GIVEN DATA
┏━━
EMBL GEMs Enterococcus columbae DSM 7374 ATCC 51263, a genome-scale metabolic model of Enterococcus columbae DSM 7374 ATCC 51263: subsystems with one or two reactions
The model file names no subsystems; reactions are grouped by the subsystem or pathway that their identifiers have in BiGG, VMH, KEGG or MetaCyc.

Ubiquinone and other terpenoid-quinone biosynthesis
1. 2 succinyl 6 hydroxy 2 4 cyclohexadiene 1 carboxylate synthase, EC 2.2.1.9, 2.5.1.64, 4.1.1.71
   2-Oxoglutarate + H+ + Isochorismate -> 2-Succinyl-6-hydroxy-2,4-cyclohexadiene-1-carboxylate + CO2 + Pyruvate  (cytosol)
   Genes: WP_016184434.1

Aromatic Compounds Degradation, B Ketoadipate pathway
1. 3-oxoadipate CoA-transferase, EC 2.8.3.6
   Succinyl-CoA + 3-Oxoadipate -> 3-Oxoadipyl-CoA + Succinate  (cytosol)

Benzoate degradation
1. 3-oxoadipyl-CoA thiolase, EC 2.3.1.174
   CoA + 3-Oxoadipyl-CoA -> Acetyl-CoA + Succinyl-CoA  (cytosol)
   Genes: WP_016183146.1

Carbohydrate Metabolism
1. Acetolactate decarboxylase, EC 4.1.1.5
   (S)-2-Acetolactate + H+ -> CO2 + R Acetoin  (cytosol)
   Genes: WP_016183551.1

Alternate Carbon, Butanediol Metabolism
1. Acetoin dehydrogenase
   CoA + NAD+ + R Acetoin -> Acetaldehyde + Acetyl-CoA + H+ + NADH  (cytosol)
   Genes: WP_016182447.1 and WP_016182448.1 and WP_016182449.1 and WP_016182450.1

Pyruvate Met
1. Acylphosphatase (2), EC 3.6.1.7
   Acetyl phosphate + H2O -> Acetate + H+ + Phosphate  (cytosol)
   Genes: WP_016182407.1

Nucleotides
1. Adenylate kinase (d form)
   DAMP + DATP <-> 2 DADP  (cytosol)
   Genes: WP_016184184.1

Murein Recycling
1. Murein lytic transglycosylase (murein4p4p) (periplasm)
   Two linked disacharide tetrapeptide murein units (uncrosslinked, middle of chain) -> 2 N-Acetyl-D-glucosamine(anhydrous)N-Acetylmuramyl-tetrapeptide  (periplasm)
2. N-Acetyl-D-glucosamine(anhydrous)N-Acetylmuramyl-tetrapeptide amidase (periplasm)
   N-Acetyl-D-glucosamine(anhydrous)N-Acetylmuramyl-tetrapeptide + H2O -> L-alanine-D-glutamate-meso-2,6-diaminoheptanedioate-D-alanine + N-Acetyl-D-glucosamine(anhydrous)N-Acetylmuramic acid  (periplasm)

Purine metabolism (De novo)
1. Phosphoribosylaminoimidazole carboxylase  ATP dependent
   5-amino-1-(5-phospho-D-ribosyl)imidazole + ATP + CO2 + H2O -> 5-amino-1-(5-phospho-D-ribosyl)imidazole-4-carboxylate + ADP + 2 H+ + Phosphate  (cytosol)
   Genes: WP_016182503.1 and WP_016182504.1

Glycerolipid metabolism
1. Alcohol dehydrogenase  glycerol  NADP, EC 1.1.1.72
   D-Glyceraldehyde + H+ + NADPH -> Glycerol + NADP+  (cytosol)
   Genes: WP_016182515.1
2. Dihydroxyacetone kinase, EC 2.7.1.29
   ATP + Dihydroxyacetone -> ADP + Dihydroxyacetone phosphate + H+  (cytosol)
   Genes: WP_016182306.1

Starch metabolism
1. Amylose hydrolysis by alpha-1,4-amylase
   199 H2O + Amylose (n=300 repeat units, alpha-1,4-glc) -> 100 D-Glucose + 100 Maltose  (extracellular space)
   Genes: WP_016183710.1

Phenylalanine, tyrosine and tryptophan biosynthesis
1. Anthranilate synthase 2, EC 4.1.3.27
   Chorismate + Ammonium -> Anthranilate + H+ + H2O + Pyruvate  (cytosol)
   Genes: WP_016183849.1 and WP_016183850.1

Purine metabolism
1. Deoxyadenosine kinase, EC 2.7.1.76
   ATP + Deoxyadenosine -> ADP + DAMP + H+  (cytosol)
   Genes: WP_016183164.1
2. Nucleoside diphosphate kinase  ATPIDP, EC 2.7.4.6
   ATP + IDP -> ADP + ITP  (cytosol)

Secondary transporters
1. 2-dehydro-3-deoxy-D-gluconate transport via proton symport, reversible
   2-Dehydro-3-deoxy-D-gluconate [extracellular space] + H+ [extracellular space] <-> 2-Dehydro-3-deoxy-D-gluconate [cytosol] + H+ [cytosol]

Fatty acid synthesis
1. Fatty acid biosynthesis (n-C20:0)
   3 H+ + Malonyl-[acyl-carrier protein] + 2 NADPH + Octadecanoyl-ACP (n-C18:0ACP) -> Acyl carrier protein + CO2 + H2O + 2 NADP+ + Eicosanoyl-ACP (n-C20:0)  (cytosol)

Fructose and mannose metabolism
1. D Fructose 1 phosphate D glyceraldehyde 3 phosphate lyase, EC 4.1.2.13
   D-Fructose 1-phosphate <-> Dihydroxyacetone phosphate + D-Glyceraldehyde  (cytosol)
   Genes: WP_016182202.1

Phosphate and sulfur
1. FMN dependent monooxygenase  isethionate
   O2 + Flavin mononucleotide reduced + Isethionate -> FMN + Glycolaldehyde + H+ + H2O + Sulfite  (cytosol)

Glycine, serine and threonine metabolism
1. Glycine-cleavage complex, EC 1.4.4.2
   Glycine + H+ + Lipoylprotein -> CO2 + S Aminomethyldihydrolipoylprotein  (cytosol)
2. Dihydrolipoamide dehydrogenase
   NAD+ + Dihydrolipoyl carrier protein LarG -> H+ + NADH + Lipoyl carrier protein LarG  (cytosol)
   Genes: WP_016183724.1 and WP_016184480.1

One carbon pool by folate
1. Glycine cleavage complex, EC 2.1.2.10
   5,6,7,8-Tetrahydrofolate + S Aminomethyldihydrolipoylprotein -> 5,10-Methylenetetrahydrofolate + Ammonium + Dihydrolipolprotein  (cytosol)

Glucan Metabolism
1. Glucan hydrolysis by beta-1,4- and beta-1,3 glucosidase
   3 H2O + Beta-1,3/1,4-glucan (Barley, n=4, Glc beta1->3,4 Glc) -> 4 D-Glucose  (cytosol)
   Genes: WP_016184021.1
2. Glucan hydrolysis by beta-1,4- and beta-1,3 glucosidase
   5 H2O + Beta-1,3/1,4-glucan (Barley, n=6, Glc beta1->3,4 Glc) -> 6 D-Glucose  (cytosol)
   Genes: WP_016184021.1

Glyoxylate Metabolism
1. Glycerate kinase, EC 2.7.1.31
   ATP + (R)-Glycerate -> 3-Phospho-D-glycerate + ADP + H+  (cytosol)
   Genes: WP_016183673.1

Glycogen Metabolism
1. Glycogen hydrolysis by samylases
   1124 H2O + Glycogen (n=1500 repeat units) (glc alpha 1,4/6 glc) -> 750 D-Glucose + 375 Maltose  (extracellular space)
   Genes: WP_016183710.1

Glyoxylate and dicarboxylate metabolism
1. Glycolate oxidase, EC 1.1.3.15
   Glycolate + O2 -> Glyoxylate + Hydrogen peroxide  (cytosol)
2. Serine-glyoxilate aminotransferase, EC 2.6.1.45
   Glyoxylate + L-Serine <-> Glycine + Hydroxypyruvate  (cytosol)
   Genes: WP_016183867.1

Glutathione metabolism
1. Glutathione peridoxase, EC 1.11.1.9
   2 Reduced glutathione + Hydrogen peroxide -> Oxidized glutathione + 2 H2O  (cytosol)
   Genes: WP_016184289.1

Tyrosine metabolism
1. 2-hydroxyhepta-2,4-diene-1,7-dioate isomerase
   2-Hydroxyhepta-2-4-dienedioate <-> 2-Oxohept-3-ene-1,7-dioate  (cytosol)
   Genes: WP_016182735.1

Anaplerotic Pathway
1. Lactate dehydrogenase
   Menaquinol 8 + 2 Pyruvate + Dihydrolipoyl carrier protein LarG <-> 2 D-Lactate + Menaquinone 8 + Lipoyl carrier protein LarG  (cytosol)

Laminarine Metabolism
1. Laminaribiase
   H2O + Laminaribiose -> 2 D-Glucose  (cytosol)
   Genes: WP_016184021.1

Nicotinate and nicotinamide metabolism
1. NAPRTase, EC 2.4.2.11
   H+ + Nicotinate + 5-Phospho-alpha-D-ribose 1-diphosphate -> Nicotinate D-ribonucleotide + Diphosphate  (cytosol)
   Genes: WP_016182230.1

Nitrogen metabolism
1. Nitrate reductase (Menaquinol-8) (periplasm), EC 1.7.99.4
   Menaquinol 8 [cytosol] + Nitrate [periplasm] -> Menaquinone 8 [cytosol] + H2O [periplasm] + Nitrite [periplasm]
2. Nitrite Reductase (Ubiquinole-8, periplasm)
   3 Ubiquinol-8 [cytosol] + 2 H+ [periplasm] + Nitrite [periplasm] -> 3 Ubiquinone-8 [cytosol] + 2 H2O [periplasm] + Ammonium [periplasm]

Biomass and maintenance functions
1. Nucleoside-triphosphatase (ATP), EC 3.6.4.9
   ATP + H2O -> ADP + H+ + Phosphate  (cytosol)
   Genes: WP_016182991.1 or WP_016183966.1 or WP_016184366.1
2. ATP maintenance requirement, EC 3.6.1.15, 3.6.1.3, 3.6.1.5
   ATP + H2O -> ADP + H+ + Phosphate  (cytosol)
   Genes: spontaneous

Anaplerotic Reactions
1. Inorganic diphosphatase, EC 3.6.1.1
   H2O + Diphosphate -> H+ + 2 Phosphate  (cytosol)
   Genes: WP_016182483.1 or WP_016183242.1
2. Phosphoenolpyruvate carboxylase, EC 4.1.1.31
   CO2 + H2O + Phosphoenolpyruvate -> H+ + Oxaloacetate + Phosphate  (cytosol)
   Genes: WP_016182985.1

Propanoate metabolism
1. Propionyl-CoA carboxylase, EC 6.4.1.3
   ATP + Bicarbonate + Propanoyl-CoA -> ADP + H+ + (S)-Methylmalonyl-CoA + Phosphate  (cytosol)

Central Metabolism
1. Pyruvate,phosphate dikinase., EC 2.7.9.1
   ATP + Phosphate + Pyruvate -> AMP + H+ + Phosphoenolpyruvate + Diphosphate  (cytosol)
   Genes: WP_016182583.1

Pyridoxine Metabolism
1. Pyridoxal oxidase, EC 1.4.3.5
   2 Hydrogen peroxide + Pyridoxamine -> 2 H2O + Ammonium + 0.5 O2 + Pyridoxal  (cytosol)

ATP-driven transport
1. Raffinose transport via ABC system (import)
   ATP [cytosol] + H2O [cytosol] + Raffinose [extracellular space] -> ADP [cytosol] + H+ [cytosol] + Phosphate [cytosol] + Raffinose [cytosol]
2. L-threonine transport via ABC system
   ATP [cytosol] + H2O [cytosol] + L-Threonine [extracellular space] -> ADP [cytosol] + H+ [cytosol] + Phosphate [cytosol] + L-Threonine [cytosol]
   Genes: WP_016182331.1 and WP_016182332.1 and WP_016182333.1 and WP_016182334.1 and WP_016182335.1

Raffinose Metabolism
1. Raffinose hydrolyzing enzyme, EC 3.2.1.26
   H2O + Raffinose -> D-Fructose + Melibiose  (cytosol)
   Genes: WP_016182635.1 or WP_016183275.1

Alternate Carbon source
1. Raffinose hydrolase, EC 3.2.1.26
   H2O + Raffinose -> D-Fructose + Melibiose  (periplasm)
   Genes: WP_016183275.1

Alanine, aspartate and glutamate metabolism
1. Serine-pyruvate aminotransferase, EC 2.6.1.51
   Pyruvate + L-Serine <-> L-Alanine + Hydroxypyruvate  (cytosol)
   Genes: WP_016183867.1

SUCC transport
1. Succinate transport via ABC system
   ATP [cytosol] + H2O [cytosol] + Succinate [extracellular space] -> ADP [cytosol] + H+ [cytosol] + Phosphate [cytosol] + Succinate [cytosol]
   Genes: WP_016182550.1

Sulfur metabolism
1. Sulfite reductase (ferredoxin dependent)
   8 H+ + Sulfite + 3 Ferredoxin (reduced form 4:2) -> 3 H2O + Hydrogen sulfide + 3 Ferredoxin (oxidized form 4:2)  (cytosol)

Lipopolysaccharide biosynthesis
1. DTDP-4-dehydrorhamnose reductase, EC 1.1.1.133
   DTDP-L-rhamnose + NADP+ <-> DTDP-4-dehydro-6-deoxy-L-mannose + H+ + NADPH  (cytosol)
   Genes: WP_016183083.1

Cofactor and Prosthetic Group Metabolism
1. Hydrogen peroxide reductase (thioredoxin), EC 1.11.1.16
   Hydrogen peroxide + Reduced thioredoxin -> 2 H2O + Oxidized thioredoxin  (cytosol)
   Genes: WP_016182640.1 and WP_016183939.1

Glycine, serine, alanine, and threonine metabolism
1. L-allo-Threonine Aldolase, EC 4.1.2.5
   L-Allo-threonine -> Acetaldehyde + Glycine  (cytosol)
   Genes: WP_016184400.1
2. Threonine aldolase, EC 4.1.2.5
   L-Threonine -> Acetaldehyde + Glycine  (cytosol)
   Genes: WP_016182691.1 or WP_016184400.1

Nucleotide interconversion
1. TMDSf, EC 2.1.1.45
   DUMP + Reduced FMN + 5,10-Methylenetetrahydrofolate -> DTMP + FMN + 5,6,7,8-Tetrahydrofolate  (cytosol)

Thiamine metabolism
1. Thiaminase, EC 3.5.99.2
   H2O + Thiamin -> 4-Amino-5-hydroxymethyl-2-methylpyrimidine + 4-Methyl-5-(2-hydroxyethyl)-thiazole + H+  (cytosol)

Tryptophan metabolism
1. Tryptophan transaminase, EC 2.6.1.27
   2-Oxoglutarate + L-Tryptophan <-> L-Glutamate + Indolepyruvate  (cytosol)
   Genes: WP_016183945.1 or WP_016184206.1

Aminosugar metabolism
1. UDP-N-acetyl-D-glucosamine 2-epimerase (Hydrolysis), EC 5.1.3.7
   H2O + UDP-N-acetyl-D-glucosamine -> N-Acetyl-D-mannosamine + H+ + UDP  (cytosol)

UREA CYCLE
1. Urease, EC 3.5.1.5
   2 H+ + H2O + Urea -> CO2 + 2 Ammonium  (cytosol)

Xylan Metabolism
1. Exo-xylosidase
   2 H2O + Xylotriose <-> 3 D-Xylose  (cytosol)
   Genes: WP_016184021.1
2. Exo-xylosidase
   H2O + Xylobiose <-> 2 D-Xylose  (cytosol)
   Genes: WP_016184021.1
┗━━
WHAT YOU SHOULD DO
Copy out the entries above exactly as given, starting at the top and ending with the line containing "Alternate Carbon, Butanediol Metabolism"; include both and nothing more.

ANSWER SPACE
EMBL GEMs Enterococcus columbae DSM 7374 ATCC 51263, a genome-scale metabolic model of Enterococcus columbae DSM 7374 ATCC 51263: subsystems with one or two reactions
The model file names no subsystems; reactions are grouped by the subsystem or pathway that their identifiers have in BiGG, VMH, KEGG or MetaCyc.

Ubiquinone and other terpenoid-quinone biosynthesis
1. 2 succinyl 6 hydroxy 2 4 cyclohexadiene 1 carboxylate synthase, EC 2.2.1.9, 2.5.1.64, 4.1.1.71
   2-Oxoglutarate + H+ + Isochorismate -> 2-Succinyl-6-hydroxy-2,4-cyclohexadiene-1-carboxylate + CO2 + Pyruvate  (cytosol)
   Genes: WP_016184434.1

Aromatic Compounds Degradation, B Ketoadipate pathway
1. 3-oxoadipate CoA-transferase, EC 2.8.3.6
   Succinyl-CoA + 3-Oxoadipate -> 3-Oxoadipyl-CoA + Succinate  (cytosol)

Benzoate degradation
1. 3-oxoadipyl-CoA thiolase, EC 2.3.1.174
   CoA + 3-Oxoadipyl-CoA -> Acetyl-CoA + Succinyl-CoA  (cytosol)
   Genes: WP_016183146.1

Carbohydrate Metabolism
1. Acetolactate decarboxylase, EC 4.1.1.5
   (S)-2-Acetolactate + H+ -> CO2 + R Acetoin  (cytosol)
   Genes: WP_016183551.1

Alternate Carbon, Butanediol Metabolism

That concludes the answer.